Welcome To Tentertainment
Tentertainment of Stoke Travel, always a blast! The big question is: “My tent or yours?” Probably yours because I don’t have one.
After a long 18 hour trip from Barcelona, all you really want to do is put your bag down, have a shower and then come back and have a quick nap before the beer chugging/skulling begins. But what do you do when you come back from your much-needed shower and realize that you don’t know where your tent is?! And by this I don’t mean, I can’t find my tent because I’m in the wrong location, I mean someone literally picked up my tent and moved it elsewhere! At least they had the decency to leave my bag in the wet and flattened grass exactly where the tent used to be; What kind gents, they are!

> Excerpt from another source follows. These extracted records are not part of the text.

A KEGG organism pathway
Organism: Brachyspira hampsonii (Prokaryotes > Bacteria > Spirochaetota > Brachyspira)

Genes:
* BHAMNSH16_03360: membrane-bound O-acyltransferase family protein [K19294]
* BHAMNSH16_10945: membrane-bound O-acyltransferase family protein [K19294]
* BHAMNSH16_00860: serine acetyltransferase [K00640; EC 2.3.1.30]

The pathway described above: Exopolysaccharide biosynthesis - Brachyspira hampsonii
KEGG pathway bhp00543
Class: Metabolism > Glycan biosynthesis and metabolism

Extracellular polysaccharides or exopolysaccharides (EPS) are diverse macromolecules synthesized by microorganisms and secreted into the surrounding environment. Major parts of biofilms for bacterial communities are formed by exopolysaccharides, such as colonic acid, alginate, Psl polysaccharide, poly-N-acetyl-glucosamine and vibrio polysaccharide. Other examples of EPSs include amylovoran and stewartan in plant-pathogenic bacteria, as well as industrially used xanthan.
Organism: Methanocaldococcus fervens AG86. Proteins placed by automatic annotation (unreviewed entries).

Member: molybdopterin molybdotransferase (EC 2.10.1.1). Genes: Mefer_1467 (C7P593)
  adenylyl-molybdopterin + molybdate = Mo-molybdopterin + AMP + H(+) [RHEA:35047]
Member: GTP 3',8-cyclase (EC 4.1.99.22). Genes: moaA (Mefer_0915, C7P851)
  GTP + AH2 + S-adenosyl-L-methionine = (8S)-3',8-cyclo-7,8-dihydroguanosine 5'-triphosphate + 5'-deoxyadenosine + L-methionine + A + H(+) [RHEA:49576]
Member: cyclic pyranopterin monophosphate synthase (EC 4.6.1.17). Genes: moaC (Mefer_1148, C7P8S6)
  (8S)-3',8-cyclo-7,8-dihydroguanosine 5'-triphosphate = cyclic pyranopterin phosphate + diphosphate [RHEA:49580]
Other members. Genes: Mefer_1404 (C7P9H9)

Pathway: molybdopterin biosynthesis (cofactor biosynthesis) in Methanocaldococcus fervens AG86.
Molybdopterin biosynthesis in Zobellella taiwanensis

Class: Cofactor biosynthesis. Proteins placed by automatic annotation (unreviewed entries).

Member: molybdopterin synthase (EC 2.8.1.12). Genes: C7I36_15515 (A0A2P7QHV5)
  2 [molybdopterin-synthase sulfur-carrier protein]-C-terminal-Gly-aminoethanethioate + cyclic pyranopterin phosphate + H2O = molybdopterin + 2 [molybdopterin-synthase sulfur-carrier protein]-C-terminal Gly-Gly + 2 H(+) [RHEA:26333]
Member: molybdopterin molybdotransferase (EC 2.10.1.1). Genes: C7I36_15525 (A0A2P7QHS9)
  adenylyl-molybdopterin + molybdate = Mo-molybdopterin + AMP + H(+) [RHEA:35047]
Member: GTP 3',8-cyclase (EC 4.1.99.22). Genes: moaA (C7I36_15460, A0A2P7QHU1)
  GTP + AH2 + S-adenosyl-L-methionine = (8S)-3',8-cyclo-7,8-dihydroguanosine 5'-triphosphate + 5'-deoxyadenosine + L-methionine + A + H(+) [RHEA:49576]
Member: cyclic pyranopterin monophosphate synthase (EC 4.6.1.17). Genes: moaC (C7I36_15505, A0A2P7QHR4)
  (8S)-3',8-cyclo-7,8-dihydroguanosine 5'-triphosphate = cyclic pyranopterin phosphate + diphosphate [RHEA:49580]
Other members. Genes: moaB (C7I36_15500, A0A2P7QHQ8)
Organism: Crocosphaera chwakensis CCY0110. Proteins placed by automatic annotation (unreviewed entries).

Member: molybdopterin molybdotransferase (EC 2.10.1.1). Genes: CY0110_28419 (A3IMJ2)
  adenylyl-molybdopterin + molybdate = Mo-molybdopterin + AMP + H(+) [RHEA:35047]
Member: cyclic pyranopterin monophosphate synthase (EC 4.6.1.17). Genes: moaC (CY0110_25121, A3IN00)
  (8S)-3',8-cyclo-7,8-dihydroguanosine 5'-triphosphate = cyclic pyranopterin phosphate + diphosphate [RHEA:49580]
Other members. Genes: CY0110_00025 (A3IN20), CY0110_32080 (A3IS04)

Pathway: molybdopterin biosynthesis (cofactor biosynthesis) in Crocosphaera chwakensis CCY0110.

Or what if you’re trying to take a chick back to your tent only to discover that someone else has already been there; and by the looks of the (not just one, but three) used condoms appropriately placed right near the deflated mattress, do you tell the girl they aren’t yours? But then again, who wouldn’t want to claim a 3-in-1 go tentsation-session!?
And a word to the wise: It’s best not to tell your nightly visitors where exactly your tent is (or maybe you should blindfold them before leading them there) because come the following night when you’re on to your next number, you might be in a pickle situation.
Oh Springfest, what a menace you are! And it’s only just the beginning.